Ces étudiants m'ont donné un vrai cours de restauration collective...

O. Kempf

NB : Ces propos n'engagent que moi et aucune des organisations pour lesquelles je travaille.

Commentaires

1. Le mardi 10 avril 2012, 21:30 par Midship

et comme c'est à la mode, on file tout à Sodexho-Xe ...

2. Le mardi 10 avril 2012, 21:30 par BQ

OTAN, suspends tes vols?

3. Le mardi 10 avril 2012, 21:30 par

Prenons les choses dans l’ordre des cartes et des 4 billets évoquant les cartes: l’OTAN à la carte, mais auparavant revenons à la carte des pays membres de l’OTAN, de coalition face à un ennemi, en gros l’URSS, clairement défini, la chute de l’empire soviétique a posé quelques problèmes, quoi faire de l’OTAN? Et si on essayait de se servir de ce machin autrement? L’éclatement de la Yougoslavie et les conflits des Balkans, fût un instant une aubaine, L’OTAN pouvait servir à quelque chose.. « On » fût soulagé.. Puis vint le 11 septembre, à force de fabriquer des films catastrophes l’Amérique « et les Américains ont cru qu'ils étaient en guerre » merci j’adore votre phrase, ce qui justifiait une intervention contre le vilain Saddam avec l’OTAN comme outil.. Pas de chance ces frenchies n’eurent cure que de dénoncer certains mensonges, du coup le french fries disparurent de certaines cartes de restaurant Newyorkais et la France fût mise au « coin ». Heureusement, l’Afghanistan permit de montrer à nos alliés qu’on boudait, mais pas tout le temps, on fit donc contre mauvaise fortune bon cœur, nous revoilà sagement dans l’OTAN, sous commandement américain, mais avec des restrictions d’emploi bien français pour montrer notre indépendance.. Puisque désormais nous sommes redevenus de bons élèves, que nos Etat-major parlent l’anglais, le menu est imposé à la carte, je vous rejoins..

De retour du Maroc, je suis descendu au sud de Tata, je n’ai cessé de regarder la carte de l’Afrique.. Et j’ai constaté que la Maroc était le seul pays du Maghreb à se développer.. Routes, écoles.. Serait-ce une coïncidence?
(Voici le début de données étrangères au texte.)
Organism: Triticum turgidum
Source: MapMan bin assignment (PLAZA 5.0)

Endomembrane system (40):
TRITD1Av1G149230 TRITD1Bv1G141150 TRITD2Av1G192000 TRITD2Bv1G158060 TRITD3Av1G009420 TRITD3Av1G094530 TRITD3Av1G157400 TRITD3Av1G215620 TRITD3Av1G240510 TRITD3Av1G269170 TRITD3Av1G275480 TRITD3Bv1G011060 TRITD3Bv1G094580 TRITD3Bv1G137950 TRITD3Bv1G200930 TRITD3Bv1G232040 TRITD3Bv1G263770 TRITD3Bv1G270100 TRITD3Bv1G272180 TRITD4Av1G178230 TRITD4Av1G261920 TRITD4Bv1G025920 TRITD5Av1G224620 TRITD5Bv1G185960 TRITD6Av1G008980
TRITD6Av1G185690 TRITD6Av1G199950 TRITD6Av1G223200 TRITD6Bv1G014170 TRITD6Bv1G174780 TRITD6Bv1G194130 TRITD6Bv1G223570 TRITD7Av1G000080 TRITD7Av1G000130 TRITD7Av1G036750 TRITD7Av1G120290 TRITD7Av1G279940 TRITD7Bv1G008650 TRITD7Bv1G098410 TRITD7Bv1G233770

Mitochondrion (33):
PFK, TRITD2Av1G000030, TRITD2Av1G206770, TRITD2Av1G206780, TRITD2Bv1G000680, TRITD2Bv1G017190, TRITD2Bv1G170400, TRITD2Bv1G170410, TRITD3Av1G033250, TRITD3Av1G167680, TRITD3Av1G278940, TRITD3Bv1G041220, TRITD3Bv1G146030, TRITD3Bv1G164910, TRITD3Bv1G274930, TRITD4Av1G020740, TRITD4Av1G226770, TRITD4Bv1G149620, TRITD4Bv1G179990, TRITD5Av1G046310, TRITD5Av1G136740, TRITD5Av1G173490, TRITD5Av1G209960, TRITD5Bv1G043340, TRITD5Bv1G164350,
TRITD6Av1G003930, TRITD6Av1G094410, TRITD6Av1G192340, TRITD6Bv1G005140, TRITD6Bv1G095850, TRITD6Bv1G183190, TRITD7Av1G238970, TRITD7Bv1G188090

Plastid (20):
TRITD2Av1G035150, TRITD2Bv1G044490, TRITD3Av1G014700, TRITD3Av1G162110, TRITD3Bv1G018260, TRITD3Bv1G140610, TRITD5Av1G147610, TRITD5Av1G207960, TRITD5Av1G216170, TRITD5Bv1G137170, TRITD5Bv1G185900, TRITD5Bv1G204240, TRITD5Bv1G213090, TRITD7Av1G212820, TRITD7Av1G254090, TRITD7Av1G271110, TRITD7Bv1G055920, TRITD7Bv1G163850, TRITD7Bv1G203010, TRITD7Bv1G223800

MapMan bin: Protein modification > targeting peptide maturation
Identifier: 18.11
Parent terms: is a Protein modification
Child terms with annotated genes: Protein modification > targeting peptide maturation > endomembrane system (40); Protein modification > targeting peptide maturation > mitochondrion (33); Protein modification > targeting peptide maturation > plastid (20)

Le Maroc a bien regarder la carte, à deux façades maritimes, l’atlantique et la méditerranée? Serrait-ce une coïncidence, c’est aussi une monarchie constitutionnelle.. Autre constations cartographique, le Sahara marocain n’est pas si loin de Taoudenni et plus on descend vers le sud plus on ressent l’influence du désert et des espaces, où les frontières ne signifient plus grand-chose. Total a des intérêts importants dans ces régions, il serait intéressant de regarder plus précisément la carte des gisements de pétrole et l’impact économique de ces velléités d’indépendance qui ne sont finalement qu’un soubresaut de « prolifération étatique » qui est d’une certaine façon aculturelle à ces populations.

La carte et le territoire ne sont qu’une vision d’un monde qui ne demande qu’à se redéfinir, sans que les grandes puissances ne s’en mêlent, Cela nous bouscule idéologiquement, mais c’est un fait.

4. Le mardi 10 avril 2012, 21:30 par yves cadiou

Deux questions : 1 pourquoi « steers » et non « leads » ou, comme au resto, « order » ? 2 et que faut-il entendre par « il compte ouvrir une pizzeria à l’autre bout de la ville » ? Allusion probablement à l’intérêt américain pour les pays du Pacifique, où il y a une clientèle pour la Defence industry ?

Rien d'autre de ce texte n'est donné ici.